### WHAT TO WORK ON
Every record is to be restated exactly, with nothing left out.

### TASK MATERIAL
■ ■ ■

Source: Rummagene, which extracts columns of genes from supplementary tables. Genes are given as human symbols even where the study used another organism, and not in the table's order.

Genes (5): E2F4, E2F1, TP53, ZNF143, CREB1
Column: PATH-237-447.nxml--Unnamed_0
Caption: transcriptional networks. We identified sub‐networks with a centre of transcription factors including c‐MYC, OCT‐3/4, E**2**  Top scored transcriptional networks for genes unique for the oxyntic proliferative isthmus zoneaE2F1CREB1c‐MycE2F4c‐JunZNF143P53

Paper: PMC5049620
Paper: PMC7724571
Source: Rummagene, which extracts columns of genes from supplementary tables. Genes are given as human symbols even where the study used another organism, and not in the table's order.

Column: fmolb-07-565383.nxml--Gene_markers
Caption: Siemers et al., 2017. The major immune markers in different immunocytes were observed from **Table 1**  Relationships of SPP1 with the immune cell marker sets based on TIMERCD8ACD8BCD3DCD3ECD19CD79ACD86CD115CCL2CD68IL10IRF5INOSCOX2CD163MS4A4AVSIG4CCR7CD11bKIR2DL1KIR2DL3HLA-DPA1HLA-DPB1HLA-DRACD11cNRP1STAT1GATA3STAT6BCL6STAT3CCR8FOXP3STAT5BTGFB1GZMBHAVCR2(TIM-3)PD-1
Genes (34): CD86, CCR7, CD3D, VSIG4, CCR8, IL10, HAVCR2, HLA-DPB1, STAT5B, KIR2DL1, FOXP3, CD8A, HLA-DPA1, STAT3, CD19, TGFB1, HLA-DRA, MT-CO2, CD3E, IRF5, KIR2DL3, GZMB, CSF1R, CD79A, MS4A4A, STAT1, GATA3, CD8B, NRP1, CD163, CCL2, CD68, BCL6, STAT6
Paper: PMC8858303
Gene lists read by software from the paper's tables and supplementary files (Rummagene). Names were converted to human gene symbols, whatever the organism studied; row order is not kept.

Column: 12328_2021_Article_1555.nxml--Cytokines
Caption: there are several other cytokines which cause inflammations in IBS are given in Table **2**  List of cytokines and their activitiesIL-4IL-6IL-10IL-11IL-13II-1raTGF-αTGF-β
Genes (5): IL13, IL10, IL6, IL4, IL11
Column: 41467_2020_20087_MOESM11_ESM.xlsx-Supplementary_Data_8B-FinucaneSEG_Artery_Aorta
Caption: S-LDSC. We determined that the non-coding annotations retained the bulk of the overall signals (**8**)  Supplementary Dataset 8

Paper: PMC7721881 (part 14 of 81)
Column: jiy173_suppl_supplementary_lachmandas_table_s4.xlsx-Sheet1-Table_S4_Metabolic_genes_differentially_expressed_in_TST_relative_to_saline_skin_injection
Caption: TST versus saline injection in patients with active tuberculosis disease (Supplementary Figure S1 and **Supplementary Table S4**)  Click here for additional data file
Genes (292): TP53I3, PSAT1, PIK3CG, AHCYL2, MPST, JUN, GADD45B, PIK3C2B, IMPA1, ME1, GNAI1, ATP6V0A1, GAMT, UCK2, SDSL, PYCR2, INPP5D, ERBB2, ANPEP, TCIRG1, PPP2R3C, INPP5A, ADPGK, IL6R, COL4A1, CCND2, ITGB7, COL4A2, ME2, SAT1, ULK1, IL4I1, DCK, ACSL5, CNDP2, TNFRSF10B, PIP4K2A, TNF, HACD2, GPI, TIAM1, MMP1, GNG5, EEF2K, NT5E, CAT, IDH2, ACOT4, MCL1, MMUT, PGAM2, RELA, COX8A, PRPS1L1, DGKG, SLC27A1, CREB3, ENTPD4, ULK3, PPA1, ACSL4, PKN1, RAC3, COX4I2, GPX1, ALAS1, COL4A5, GNAI2, ORAI1, GSTM1, PLCG2, GPHN, PDGFC, TYRP1, PRKCZ, ARG1, EIF4E2, ATP6V0E1, PLCB2, FASN, TCL1A, PRLR, MKNK1, GLI3, TIMP1, CREB5, RAP1B, ALDH5A1, ATF4, ATP6V1C1, BCL2L11, RHOA, ITPR3, INPP1, DNMT3B, BPNT2, IDO2, CAMKK2, FASLG, EEF2, IDO1, MAOB, GGT6, HIF1A, ALDH6A1, LAP3, ODC1, RRM1, PRKAB2, GLUL, ATP6V1B2, PIK3AP1, RAP1A, MLST8, G6PC3, CANT1, LAMB4, GSTA3, POLA2, IL3RA, ACOX1, OSM, GGT5, FLT1, NDUFV2, MCEE, PLCD3, GSTK1, POLE4, MAP2K1, PGAM4, NT5C2, ANGPTL4, ATP6V1E2, VAV1, SGK1, SDHB, OXTR, PGF, ACAT1, UPP1, CSF1R, CDKN1A, APAF1, ITGA5, COL4A6, INPP4A, FBP1, PHGDH, CASP8, MAOA, TECR, PFKM, SHMT1, GSTM3, SYK, SLC27A2, IKBKG, IGF1R, CYBB, CD19, RAB8A, LHPP, ENTPD3, RAC2, CMPK2, PPA2, PDE3B, ITGA4, IL6, RPS6KB1, LAMB2, ITGB5, NDUFB3, OSMR, TFRC, ITGB6, CSF3R, THBS1, OCRL, PGK1, LDHA, BAX, GSTA2, SUCNR1, CDS1, EFNA5, CASP3, INPP5K, JAK3, ULK2, PFKP, PRKCB, NOS3, ALDH3A2, AKR1A1, MCCC2, DCT, ADCY7, DGKD, ALDH4A1, CUL2, ATP5MC3, POLR3D, CSF3, COX10, GAPDH, RRAGC, CHRM1, AGMAT, KYNU, ATP6V1G1, NAGS, CDK6, IFNGR1, RPS6KA1, IL2RA, DDB2, MAT2B, SMS, JAK2, CASP9, IDH3A, CDS2, ELOVL6, GALM, GABARAPL2, GSTA5, ALDOA, IL4R, PIK3CD, IFNGR2, HK3, GCSH, RAPGEF4, NFKBIA, NOS1, ATP1A2, VAV2, IL7R, PTGER2, RXRA, NME3, PGAM1, PPP2R1B, ADSL, SHISA5, KDR, CAB39, GSTO1, SRC, STAT3, ABCC4, GADD45G, EGLN2, NFKB1, CCND3, TLR2, DPYD, PRPS1, ACSBG1, POLR3K, PPP1CB, PGD, IFNG, PIK3C2G, PTCH1, ITPKB, GFPT2, TNC, PPT2, GNG10, BPGM, PLOD3, IRS2, EFNA4, GNGT2, ACLY, AKT1S1, EIF4B, IFNAR2, TYR, NRAS, ASL, EIF4EBP1, ILK, FAS, PDE4B, POLR2K, ITGA1, CALML5, ENO1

■ ■ ■

### ANSWER FOR THE TASK
Source: Rummagene, which extracts columns of genes from supplementary tables. Genes are given as human symbols even where the study used another organism, and not in the table's order.

Genes (5): E2F4, E2F1, TP53, ZNF143, CREB1
Column: PATH-237-447.nxml--Unnamed_0
Caption: transcriptional networks. We identified sub‐networks with a centre of transcription factors including c‐MYC, OCT‐3/4, E**2**  Top scored transcriptional networks for genes unique for the oxyntic proliferative isthmus zoneaE2F1CREB1c‐MycE2F4c‐JunZNF143P53

Paper: PMC5049620
Paper: PMC7724571
Source: Rummagene, which extracts columns of genes from supplementary tables. Genes are given as human symbols even where the study used another organism, and not in the table's order.

Column: fmolb-07-565383.nxml--Gene_markers
Caption: Siemers et al., 2017. The major immune markers in different immunocytes were observed from **Table 1**  Relationships of SPP1 with the immune cell marker sets based on TIMERCD8ACD8BCD3DCD3ECD19CD79ACD86CD115CCL2CD68IL10IRF5INOSCOX2CD163MS4A4AVSIG4CCR7CD11bKIR2DL1KIR2DL3HLA-DPA1HLA-DPB1HLA-DRACD11cNRP1STAT1GATA3STAT6BCL6STAT3CCR8FOXP3STAT5BTGFB1GZMBHAVCR2(TIM-3)PD-1
Genes (34): CD86, CCR7, CD3D, VSIG4, CCR8, IL10, HAVCR2, HLA-DPB1, STAT5B, KIR2DL1, FOXP3, CD8A, HLA-DPA1, STAT3, CD19, TGFB1, HLA-DRA, MT-CO2, CD3E, IRF5, KIR2DL3, GZMB, CSF1R, CD79A, MS4A4A, STAT1, GATA3, CD8B, NRP1, CD163, CCL2, CD68, BCL6, STAT6
Paper: PMC8858303
Gene lists read by software from the paper's tables and supplementary files (Rummagene). Names were converted to human gene symbols, whatever the organism studied; row order is not kept.

Column: 12328_2021_Article_1555.nxml--Cytokines
Caption: there are several other cytokines which cause inflammations in IBS are given in Table **2**  List of cytokines and their activitiesIL-4IL-6IL-10IL-11IL-13II-1raTGF-αTGF-β
Genes (5): IL13, IL10, IL6, IL4, IL11
Column: 41467_2020_20087_MOESM11_ESM.xlsx-Supplementary_Data_8B-FinucaneSEG_Artery_Aorta
Caption: S-LDSC. We determined that the non-coding annotations retained the bulk of the overall signals (**8**)  Supplementary Dataset 8

Paper: PMC7721881 (part 14 of 81)
Column: jiy173_suppl_supplementary_lachmandas_table_s4.xlsx-Sheet1-Table_S4_Metabolic_genes_differentially_expressed_in_TST_relative_to_saline_skin_injection
Caption: TST versus saline injection in patients with active tuberculosis disease (Supplementary Figure S1 and **Supplementary Table S4**)  Click here for additional data file
Genes (292): TP53I3, PSAT1, PIK3CG, AHCYL2, MPST, JUN, GADD45B, PIK3C2B, IMPA1, ME1, GNAI1, ATP6V0A1, GAMT, UCK2, SDSL, PYCR2, INPP5D, ERBB2, ANPEP, TCIRG1, PPP2R3C, INPP5A, ADPGK, IL6R, COL4A1, CCND2, ITGB7, COL4A2, ME2, SAT1, ULK1, IL4I1, DCK, ACSL5, CNDP2, TNFRSF10B, PIP4K2A, TNF, HACD2, GPI, TIAM1, MMP1, GNG5, EEF2K, NT5E, CAT, IDH2, ACOT4, MCL1, MMUT, PGAM2, RELA, COX8A, PRPS1L1, DGKG, SLC27A1, CREB3, ENTPD4, ULK3, PPA1, ACSL4, PKN1, RAC3, COX4I2, GPX1, ALAS1, COL4A5, GNAI2, ORAI1, GSTM1, PLCG2, GPHN, PDGFC, TYRP1, PRKCZ, ARG1, EIF4E2, ATP6V0E1, PLCB2, FASN, TCL1A, PRLR, MKNK1, GLI3, TIMP1, CREB5, RAP1B, ALDH5A1, ATF4, ATP6V1C1, BCL2L11, RHOA, ITPR3, INPP1, DNMT3B, BPNT2, IDO2, CAMKK2, FASLG, EEF2, IDO1, MAOB, GGT6, HIF1A, ALDH6A1, LAP3, ODC1, RRM1, PRKAB2, GLUL, ATP6V1B2, PIK3AP1, RAP1A, MLST8, G6PC3, CANT1, LAMB4, GSTA3, POLA2, IL3RA, ACOX1, OSM, GGT5, FLT1, NDUFV2, MCEE, PLCD3, GSTK1, POLE4, MAP2K1, PGAM4, NT5C2, ANGPTL4, ATP6V1E2, VAV1, SGK1, SDHB, OXTR, PGF, ACAT1, UPP1, CSF1R, CDKN1A, APAF1, ITGA5, COL4A6, INPP4A, FBP1, PHGDH, CASP8, MAOA, TECR, PFKM, SHMT1, GSTM3, SYK, SLC27A2, IKBKG, IGF1R, CYBB, CD19, RAB8A, LHPP, ENTPD3, RAC2, CMPK2, PPA2, PDE3B, ITGA4, IL6, RPS6KB1, LAMB2, ITGB5, NDUFB3, OSMR, TFRC, ITGB6, CSF3R, THBS1, OCRL, PGK1, LDHA, BAX, GSTA2, SUCNR1, CDS1, EFNA5, CASP3, INPP5K, JAK3, ULK2, PFKP, PRKCB, NOS3, ALDH3A2, AKR1A1, MCCC2, DCT, ADCY7, DGKD, ALDH4A1, CUL2, ATP5MC3, POLR3D, CSF3, COX10, GAPDH, RRAGC, CHRM1, AGMAT, KYNU, ATP6V1G1, NAGS, CDK6, IFNGR1, RPS6KA1, IL2RA, DDB2, MAT2B, SMS, JAK2, CASP9, IDH3A, CDS2, ELOVL6, GALM, GABARAPL2, GSTA5, ALDOA, IL4R, PIK3CD, IFNGR2, HK3, GCSH, RAPGEF4, NFKBIA, NOS1, ATP1A2, VAV2, IL7R, PTGER2, RXRA, NME3, PGAM1, PPP2R1B, ADSL, SHISA5, KDR, CAB39, GSTO1, SRC, STAT3, ABCC4, GADD45G, EGLN2, NFKB1, CCND3, TLR2, DPYD, PRPS1, ACSBG1, POLR3K, PPP1CB, PGD, IFNG, PIK3C2G, PTCH1, ITPKB, GFPT2, TNC, PPT2, GNG10, BPGM, PLOD3, IRS2, EFNA4, GNGT2, ACLY, AKT1S1, EIF4B, IFNAR2, TYR, NRAS, ASL, EIF4EBP1, ILK, FAS, PDE4B, POLR2K, ITGA1, CALML5, ENO1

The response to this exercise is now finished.